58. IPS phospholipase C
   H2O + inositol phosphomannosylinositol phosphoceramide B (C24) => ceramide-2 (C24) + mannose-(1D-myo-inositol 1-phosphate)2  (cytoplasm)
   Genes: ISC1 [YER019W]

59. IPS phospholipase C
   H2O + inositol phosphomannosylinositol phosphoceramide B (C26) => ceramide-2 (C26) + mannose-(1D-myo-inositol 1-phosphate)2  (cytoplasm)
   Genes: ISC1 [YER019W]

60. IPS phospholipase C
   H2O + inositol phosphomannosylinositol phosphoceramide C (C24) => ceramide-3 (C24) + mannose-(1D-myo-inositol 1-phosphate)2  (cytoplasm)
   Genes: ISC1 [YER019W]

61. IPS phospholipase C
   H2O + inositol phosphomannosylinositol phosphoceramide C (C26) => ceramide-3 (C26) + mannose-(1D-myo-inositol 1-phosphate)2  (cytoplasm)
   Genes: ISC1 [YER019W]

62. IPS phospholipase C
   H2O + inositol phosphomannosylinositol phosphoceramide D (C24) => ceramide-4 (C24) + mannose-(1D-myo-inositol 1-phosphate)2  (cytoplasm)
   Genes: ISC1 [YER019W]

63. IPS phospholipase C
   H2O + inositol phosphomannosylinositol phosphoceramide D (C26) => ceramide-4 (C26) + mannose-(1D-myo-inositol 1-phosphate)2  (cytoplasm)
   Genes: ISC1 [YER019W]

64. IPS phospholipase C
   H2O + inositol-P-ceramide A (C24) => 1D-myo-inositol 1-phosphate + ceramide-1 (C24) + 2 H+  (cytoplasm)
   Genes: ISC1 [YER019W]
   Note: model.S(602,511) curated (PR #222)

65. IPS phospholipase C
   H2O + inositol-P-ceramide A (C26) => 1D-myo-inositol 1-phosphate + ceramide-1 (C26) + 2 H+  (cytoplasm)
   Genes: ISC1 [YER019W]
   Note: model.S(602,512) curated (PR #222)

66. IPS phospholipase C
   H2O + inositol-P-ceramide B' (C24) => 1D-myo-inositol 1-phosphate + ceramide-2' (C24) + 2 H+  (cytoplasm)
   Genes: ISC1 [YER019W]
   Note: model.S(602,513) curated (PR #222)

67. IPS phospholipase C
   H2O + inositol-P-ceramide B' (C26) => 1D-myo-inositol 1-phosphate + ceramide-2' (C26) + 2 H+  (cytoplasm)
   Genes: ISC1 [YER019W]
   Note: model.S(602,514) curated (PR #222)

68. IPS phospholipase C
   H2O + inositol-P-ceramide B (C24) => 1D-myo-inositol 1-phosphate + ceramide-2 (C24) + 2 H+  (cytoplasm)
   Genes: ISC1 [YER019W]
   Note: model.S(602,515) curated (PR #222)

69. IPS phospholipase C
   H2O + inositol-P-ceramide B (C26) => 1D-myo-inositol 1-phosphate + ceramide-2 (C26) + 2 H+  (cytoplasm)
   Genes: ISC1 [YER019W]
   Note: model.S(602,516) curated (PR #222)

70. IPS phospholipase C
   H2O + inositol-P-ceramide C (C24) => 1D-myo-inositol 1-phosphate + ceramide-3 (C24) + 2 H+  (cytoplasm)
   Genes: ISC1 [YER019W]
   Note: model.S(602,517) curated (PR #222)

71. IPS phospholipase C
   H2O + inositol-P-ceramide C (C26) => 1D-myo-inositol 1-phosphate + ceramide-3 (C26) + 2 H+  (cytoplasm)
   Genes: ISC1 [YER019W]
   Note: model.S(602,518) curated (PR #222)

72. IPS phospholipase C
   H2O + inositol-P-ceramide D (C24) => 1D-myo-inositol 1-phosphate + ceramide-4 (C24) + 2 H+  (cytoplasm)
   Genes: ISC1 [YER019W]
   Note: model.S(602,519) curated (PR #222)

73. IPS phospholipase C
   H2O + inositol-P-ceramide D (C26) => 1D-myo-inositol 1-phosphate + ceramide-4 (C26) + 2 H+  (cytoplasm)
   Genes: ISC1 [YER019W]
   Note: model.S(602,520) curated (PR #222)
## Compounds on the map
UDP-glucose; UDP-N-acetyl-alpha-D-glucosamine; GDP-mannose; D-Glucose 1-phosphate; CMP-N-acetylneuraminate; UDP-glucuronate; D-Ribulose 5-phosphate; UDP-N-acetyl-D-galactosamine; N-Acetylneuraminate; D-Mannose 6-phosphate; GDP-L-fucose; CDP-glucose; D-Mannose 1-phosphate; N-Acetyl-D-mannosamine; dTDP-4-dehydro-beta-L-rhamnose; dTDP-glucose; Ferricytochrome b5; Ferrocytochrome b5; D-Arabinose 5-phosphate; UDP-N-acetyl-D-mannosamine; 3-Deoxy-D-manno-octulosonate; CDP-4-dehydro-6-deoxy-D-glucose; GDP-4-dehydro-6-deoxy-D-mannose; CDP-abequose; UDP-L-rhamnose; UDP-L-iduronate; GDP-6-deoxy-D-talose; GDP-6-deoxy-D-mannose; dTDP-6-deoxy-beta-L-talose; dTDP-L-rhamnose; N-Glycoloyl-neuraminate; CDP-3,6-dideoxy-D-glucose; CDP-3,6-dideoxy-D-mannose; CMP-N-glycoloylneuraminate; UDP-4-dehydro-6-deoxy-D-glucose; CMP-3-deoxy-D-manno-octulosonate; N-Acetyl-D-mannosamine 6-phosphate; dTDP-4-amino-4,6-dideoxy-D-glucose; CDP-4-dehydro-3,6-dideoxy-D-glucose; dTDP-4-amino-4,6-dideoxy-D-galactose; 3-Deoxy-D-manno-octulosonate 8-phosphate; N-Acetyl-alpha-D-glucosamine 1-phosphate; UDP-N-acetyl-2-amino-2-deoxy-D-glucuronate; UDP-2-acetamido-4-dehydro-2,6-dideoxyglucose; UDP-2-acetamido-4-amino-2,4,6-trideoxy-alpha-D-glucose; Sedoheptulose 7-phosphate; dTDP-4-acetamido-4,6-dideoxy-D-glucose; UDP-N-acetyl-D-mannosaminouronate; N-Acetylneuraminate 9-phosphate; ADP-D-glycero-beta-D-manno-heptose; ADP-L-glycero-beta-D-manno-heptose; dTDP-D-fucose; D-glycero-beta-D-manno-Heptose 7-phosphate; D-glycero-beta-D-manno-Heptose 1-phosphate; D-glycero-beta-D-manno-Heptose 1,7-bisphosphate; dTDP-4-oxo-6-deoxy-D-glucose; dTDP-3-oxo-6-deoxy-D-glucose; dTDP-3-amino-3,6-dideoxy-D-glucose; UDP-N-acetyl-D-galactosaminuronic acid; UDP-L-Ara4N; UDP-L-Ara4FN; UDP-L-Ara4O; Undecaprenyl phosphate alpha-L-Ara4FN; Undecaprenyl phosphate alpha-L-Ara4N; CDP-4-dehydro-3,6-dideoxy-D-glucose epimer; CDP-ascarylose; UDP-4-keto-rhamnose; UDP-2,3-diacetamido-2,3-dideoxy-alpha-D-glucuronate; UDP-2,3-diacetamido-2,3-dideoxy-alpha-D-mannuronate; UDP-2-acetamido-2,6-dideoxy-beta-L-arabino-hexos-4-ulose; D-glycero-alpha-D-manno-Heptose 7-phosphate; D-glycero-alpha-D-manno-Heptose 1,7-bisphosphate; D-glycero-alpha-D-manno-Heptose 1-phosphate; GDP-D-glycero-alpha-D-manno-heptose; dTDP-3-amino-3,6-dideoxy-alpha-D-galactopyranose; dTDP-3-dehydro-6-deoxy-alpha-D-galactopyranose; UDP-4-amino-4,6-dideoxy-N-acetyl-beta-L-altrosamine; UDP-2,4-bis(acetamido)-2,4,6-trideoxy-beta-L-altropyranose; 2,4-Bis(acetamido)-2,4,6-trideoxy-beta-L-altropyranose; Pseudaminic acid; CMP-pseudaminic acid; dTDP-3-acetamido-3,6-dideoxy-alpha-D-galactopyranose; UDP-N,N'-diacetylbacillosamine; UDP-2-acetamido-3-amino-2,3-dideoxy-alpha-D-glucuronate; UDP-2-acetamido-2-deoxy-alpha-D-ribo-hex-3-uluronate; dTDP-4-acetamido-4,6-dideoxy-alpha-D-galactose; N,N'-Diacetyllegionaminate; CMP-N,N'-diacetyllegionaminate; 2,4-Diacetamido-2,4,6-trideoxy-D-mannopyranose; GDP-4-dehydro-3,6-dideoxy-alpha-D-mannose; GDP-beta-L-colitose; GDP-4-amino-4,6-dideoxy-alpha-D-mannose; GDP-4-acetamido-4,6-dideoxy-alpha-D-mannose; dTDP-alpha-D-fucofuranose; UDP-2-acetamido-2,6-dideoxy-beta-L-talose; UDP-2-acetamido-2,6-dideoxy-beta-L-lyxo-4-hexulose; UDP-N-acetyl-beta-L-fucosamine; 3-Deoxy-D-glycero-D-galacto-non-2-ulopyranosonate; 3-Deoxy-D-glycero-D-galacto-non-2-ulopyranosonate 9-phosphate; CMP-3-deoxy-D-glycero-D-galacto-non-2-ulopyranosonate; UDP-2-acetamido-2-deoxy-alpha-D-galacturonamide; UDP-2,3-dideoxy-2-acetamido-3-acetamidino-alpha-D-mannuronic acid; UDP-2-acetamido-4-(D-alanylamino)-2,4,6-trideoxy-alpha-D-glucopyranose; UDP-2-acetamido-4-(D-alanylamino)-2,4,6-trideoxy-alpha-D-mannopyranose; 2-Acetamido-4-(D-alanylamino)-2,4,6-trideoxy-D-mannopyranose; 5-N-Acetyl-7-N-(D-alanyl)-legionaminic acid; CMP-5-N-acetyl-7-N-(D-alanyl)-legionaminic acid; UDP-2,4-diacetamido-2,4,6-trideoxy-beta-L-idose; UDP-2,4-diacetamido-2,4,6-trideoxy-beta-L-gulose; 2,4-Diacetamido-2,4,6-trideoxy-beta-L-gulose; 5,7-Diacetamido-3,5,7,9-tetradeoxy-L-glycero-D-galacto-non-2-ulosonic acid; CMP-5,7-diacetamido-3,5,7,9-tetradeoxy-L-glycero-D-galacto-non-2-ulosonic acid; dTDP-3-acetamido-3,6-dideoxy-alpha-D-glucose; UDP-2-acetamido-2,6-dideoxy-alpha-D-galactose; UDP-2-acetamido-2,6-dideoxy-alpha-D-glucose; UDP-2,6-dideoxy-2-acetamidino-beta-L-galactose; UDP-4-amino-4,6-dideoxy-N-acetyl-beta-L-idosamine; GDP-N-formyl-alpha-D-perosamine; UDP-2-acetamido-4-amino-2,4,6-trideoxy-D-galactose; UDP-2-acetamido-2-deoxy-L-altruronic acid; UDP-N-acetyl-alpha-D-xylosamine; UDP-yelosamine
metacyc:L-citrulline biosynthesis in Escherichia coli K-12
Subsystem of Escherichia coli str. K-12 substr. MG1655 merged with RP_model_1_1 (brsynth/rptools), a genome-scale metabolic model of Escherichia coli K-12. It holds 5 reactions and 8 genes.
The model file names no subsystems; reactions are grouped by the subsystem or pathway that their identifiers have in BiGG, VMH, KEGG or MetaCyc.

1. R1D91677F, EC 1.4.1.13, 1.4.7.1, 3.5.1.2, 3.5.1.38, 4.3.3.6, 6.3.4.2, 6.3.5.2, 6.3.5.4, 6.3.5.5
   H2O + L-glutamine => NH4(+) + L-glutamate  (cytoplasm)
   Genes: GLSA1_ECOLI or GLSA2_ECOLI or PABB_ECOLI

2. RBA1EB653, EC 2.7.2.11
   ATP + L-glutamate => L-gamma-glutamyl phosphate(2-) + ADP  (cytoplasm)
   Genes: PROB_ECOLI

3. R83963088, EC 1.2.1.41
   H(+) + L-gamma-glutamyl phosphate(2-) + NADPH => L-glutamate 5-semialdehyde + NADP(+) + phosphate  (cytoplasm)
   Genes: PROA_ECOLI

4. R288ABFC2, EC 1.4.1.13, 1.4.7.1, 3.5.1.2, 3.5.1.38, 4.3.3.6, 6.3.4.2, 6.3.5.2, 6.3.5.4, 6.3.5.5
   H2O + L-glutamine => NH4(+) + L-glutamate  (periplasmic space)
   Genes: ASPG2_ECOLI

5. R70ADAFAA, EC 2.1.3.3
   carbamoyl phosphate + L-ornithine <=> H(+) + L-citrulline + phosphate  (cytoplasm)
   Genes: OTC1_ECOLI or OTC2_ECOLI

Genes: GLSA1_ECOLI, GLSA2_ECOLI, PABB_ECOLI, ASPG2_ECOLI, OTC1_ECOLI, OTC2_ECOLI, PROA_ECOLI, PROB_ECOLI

DIRECTIONS FOR THIS TASK:
All lines from the one with "The model file" through the end of the data must be repeated exactly, and nothing else may be repeated.

EXPECTED ANSWER:
The model file names no subsystems; reactions are grouped by the subsystem or pathway that their identifiers have in BiGG, VMH, KEGG or MetaCyc.

1. R1D91677F, EC 1.4.1.13, 1.4.7.1, 3.5.1.2, 3.5.1.38, 4.3.3.6, 6.3.4.2, 6.3.5.2, 6.3.5.4, 6.3.5.5
   H2O + L-glutamine => NH4(+) + L-glutamate  (cytoplasm)
   Genes: GLSA1_ECOLI or GLSA2_ECOLI or PABB_ECOLI

2. RBA1EB653, EC 2.7.2.11
   ATP + L-glutamate => L-gamma-glutamyl phosphate(2-) + ADP  (cytoplasm)
   Genes: PROB_ECOLI

3. R83963088, EC 1.2.1.41
   H(+) + L-gamma-glutamyl phosphate(2-) + NADPH => L-glutamate 5-semialdehyde + NADP(+) + phosphate  (cytoplasm)
   Genes: PROA_ECOLI

4. R288ABFC2, EC 1.4.1.13, 1.4.7.1, 3.5.1.2, 3.5.1.38, 4.3.3.6, 6.3.4.2, 6.3.5.2, 6.3.5.4, 6.3.5.5
   H2O + L-glutamine => NH4(+) + L-glutamate  (periplasmic space)
   Genes: ASPG2_ECOLI

5. R70ADAFAA, EC 2.1.3.3
   carbamoyl phosphate + L-ornithine <=> H(+) + L-citrulline + phosphate  (cytoplasm)
   Genes: OTC1_ECOLI or OTC2_ECOLI

Genes: GLSA1_ECOLI, GLSA2_ECOLI, PABB_ECOLI, ASPG2_ECOLI, OTC1_ECOLI, OTC2_ECOLI, PROA_ECOLI, PROB_ECOLI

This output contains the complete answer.